■ What the task asks
Two lines below mark the span: the one containing "NDUFB10 (101369135): NADH" and the one containing "AGTR1 (101377034): type-1". Set down both, plus every line between, exactly as they stand, and nothing else.

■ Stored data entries
++++++++++++++++++++
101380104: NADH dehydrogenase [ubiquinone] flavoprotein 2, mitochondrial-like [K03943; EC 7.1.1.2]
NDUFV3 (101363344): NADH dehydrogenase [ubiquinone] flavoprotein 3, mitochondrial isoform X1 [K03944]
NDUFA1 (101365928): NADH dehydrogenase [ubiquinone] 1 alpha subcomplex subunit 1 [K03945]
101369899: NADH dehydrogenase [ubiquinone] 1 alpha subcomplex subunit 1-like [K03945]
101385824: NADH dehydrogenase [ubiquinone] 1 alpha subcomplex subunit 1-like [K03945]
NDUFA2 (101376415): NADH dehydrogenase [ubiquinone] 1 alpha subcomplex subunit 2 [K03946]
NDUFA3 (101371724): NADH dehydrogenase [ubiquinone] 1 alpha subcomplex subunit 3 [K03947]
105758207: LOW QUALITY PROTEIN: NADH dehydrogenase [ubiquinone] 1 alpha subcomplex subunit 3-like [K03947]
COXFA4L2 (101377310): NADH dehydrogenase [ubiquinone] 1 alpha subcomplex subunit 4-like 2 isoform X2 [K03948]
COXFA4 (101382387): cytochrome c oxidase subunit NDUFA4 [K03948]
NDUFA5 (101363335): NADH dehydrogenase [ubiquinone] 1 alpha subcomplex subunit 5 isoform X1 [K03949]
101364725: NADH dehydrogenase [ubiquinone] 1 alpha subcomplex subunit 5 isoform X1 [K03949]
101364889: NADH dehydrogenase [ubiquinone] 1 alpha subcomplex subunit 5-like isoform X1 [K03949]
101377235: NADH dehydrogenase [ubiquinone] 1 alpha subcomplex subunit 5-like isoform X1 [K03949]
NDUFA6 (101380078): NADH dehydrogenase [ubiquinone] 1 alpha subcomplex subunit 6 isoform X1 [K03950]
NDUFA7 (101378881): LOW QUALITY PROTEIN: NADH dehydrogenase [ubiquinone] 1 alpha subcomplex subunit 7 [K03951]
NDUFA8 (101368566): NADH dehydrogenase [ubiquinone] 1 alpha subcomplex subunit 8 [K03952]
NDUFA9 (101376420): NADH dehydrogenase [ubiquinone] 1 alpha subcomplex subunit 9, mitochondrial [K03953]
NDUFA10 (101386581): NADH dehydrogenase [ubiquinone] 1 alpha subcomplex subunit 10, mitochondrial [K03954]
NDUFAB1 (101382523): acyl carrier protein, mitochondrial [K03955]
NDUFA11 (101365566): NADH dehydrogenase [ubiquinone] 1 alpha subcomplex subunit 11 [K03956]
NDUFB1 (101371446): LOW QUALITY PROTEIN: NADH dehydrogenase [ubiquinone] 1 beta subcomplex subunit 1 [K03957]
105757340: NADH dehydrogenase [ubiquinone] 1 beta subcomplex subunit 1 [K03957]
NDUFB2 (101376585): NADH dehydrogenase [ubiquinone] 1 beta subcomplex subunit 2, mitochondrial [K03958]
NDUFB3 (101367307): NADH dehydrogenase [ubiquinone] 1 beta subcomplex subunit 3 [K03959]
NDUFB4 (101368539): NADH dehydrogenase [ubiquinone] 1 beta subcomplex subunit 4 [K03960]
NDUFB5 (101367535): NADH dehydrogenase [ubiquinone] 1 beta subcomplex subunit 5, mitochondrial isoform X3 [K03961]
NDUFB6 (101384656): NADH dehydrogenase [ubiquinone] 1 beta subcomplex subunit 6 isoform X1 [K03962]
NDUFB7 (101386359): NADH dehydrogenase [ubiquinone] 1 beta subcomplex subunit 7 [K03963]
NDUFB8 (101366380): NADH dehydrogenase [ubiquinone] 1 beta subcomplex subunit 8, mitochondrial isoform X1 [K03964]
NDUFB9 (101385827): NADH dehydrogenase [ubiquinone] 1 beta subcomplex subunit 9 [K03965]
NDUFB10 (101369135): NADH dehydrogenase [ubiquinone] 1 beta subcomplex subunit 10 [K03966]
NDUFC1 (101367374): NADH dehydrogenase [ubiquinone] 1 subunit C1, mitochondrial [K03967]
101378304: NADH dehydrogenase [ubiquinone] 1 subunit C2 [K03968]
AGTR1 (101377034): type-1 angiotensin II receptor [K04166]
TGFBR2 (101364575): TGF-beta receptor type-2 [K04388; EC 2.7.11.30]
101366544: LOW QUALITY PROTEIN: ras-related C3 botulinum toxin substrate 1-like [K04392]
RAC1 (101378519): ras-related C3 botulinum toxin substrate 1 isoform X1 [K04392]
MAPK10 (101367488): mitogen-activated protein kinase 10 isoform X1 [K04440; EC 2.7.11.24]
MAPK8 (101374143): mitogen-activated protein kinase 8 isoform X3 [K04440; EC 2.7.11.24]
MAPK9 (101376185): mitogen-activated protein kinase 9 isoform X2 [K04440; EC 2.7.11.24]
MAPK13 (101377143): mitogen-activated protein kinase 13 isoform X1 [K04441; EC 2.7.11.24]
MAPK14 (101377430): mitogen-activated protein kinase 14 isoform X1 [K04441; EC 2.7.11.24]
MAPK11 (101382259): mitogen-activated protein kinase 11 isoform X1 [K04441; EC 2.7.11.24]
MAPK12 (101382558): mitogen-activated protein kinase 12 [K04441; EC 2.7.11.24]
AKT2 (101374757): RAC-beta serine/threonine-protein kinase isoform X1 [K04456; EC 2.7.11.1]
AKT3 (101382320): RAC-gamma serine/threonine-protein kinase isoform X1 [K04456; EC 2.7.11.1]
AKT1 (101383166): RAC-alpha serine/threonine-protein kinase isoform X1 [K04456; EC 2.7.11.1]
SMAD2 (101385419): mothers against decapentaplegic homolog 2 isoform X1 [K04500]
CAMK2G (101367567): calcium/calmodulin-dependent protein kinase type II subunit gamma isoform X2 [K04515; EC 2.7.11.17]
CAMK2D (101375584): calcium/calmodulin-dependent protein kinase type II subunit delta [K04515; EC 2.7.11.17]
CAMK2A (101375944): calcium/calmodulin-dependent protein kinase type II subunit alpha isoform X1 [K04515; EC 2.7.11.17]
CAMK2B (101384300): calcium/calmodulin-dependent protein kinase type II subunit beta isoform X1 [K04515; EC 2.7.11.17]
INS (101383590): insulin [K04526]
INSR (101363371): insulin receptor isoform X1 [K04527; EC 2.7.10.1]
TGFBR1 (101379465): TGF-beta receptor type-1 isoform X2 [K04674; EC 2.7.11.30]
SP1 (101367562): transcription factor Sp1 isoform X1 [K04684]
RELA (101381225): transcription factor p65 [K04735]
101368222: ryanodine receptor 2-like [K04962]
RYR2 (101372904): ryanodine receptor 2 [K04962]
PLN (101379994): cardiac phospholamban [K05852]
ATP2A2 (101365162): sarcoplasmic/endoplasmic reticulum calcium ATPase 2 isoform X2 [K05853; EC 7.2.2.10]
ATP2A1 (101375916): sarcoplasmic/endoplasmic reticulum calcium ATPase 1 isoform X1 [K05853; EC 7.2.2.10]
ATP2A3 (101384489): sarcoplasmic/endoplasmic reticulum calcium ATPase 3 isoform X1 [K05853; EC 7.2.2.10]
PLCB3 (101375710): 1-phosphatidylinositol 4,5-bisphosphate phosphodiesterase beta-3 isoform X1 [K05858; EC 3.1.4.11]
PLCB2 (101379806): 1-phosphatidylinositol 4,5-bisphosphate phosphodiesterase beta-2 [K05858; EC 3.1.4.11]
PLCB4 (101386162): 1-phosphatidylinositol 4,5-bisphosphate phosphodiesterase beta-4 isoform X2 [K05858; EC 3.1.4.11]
++++++++++++++++++++
■ Solution
NDUFB10 (101369135): NADH dehydrogenase [ubiquinone] 1 beta subcomplex subunit 10 [K03966]
NDUFC1 (101367374): NADH dehydrogenase [ubiquinone] 1 subunit C1, mitochondrial [K03967]
101378304: NADH dehydrogenase [ubiquinone] 1 subunit C2 [K03968]
AGTR1 (101377034): type-1 angiotensin II receptor [K04166]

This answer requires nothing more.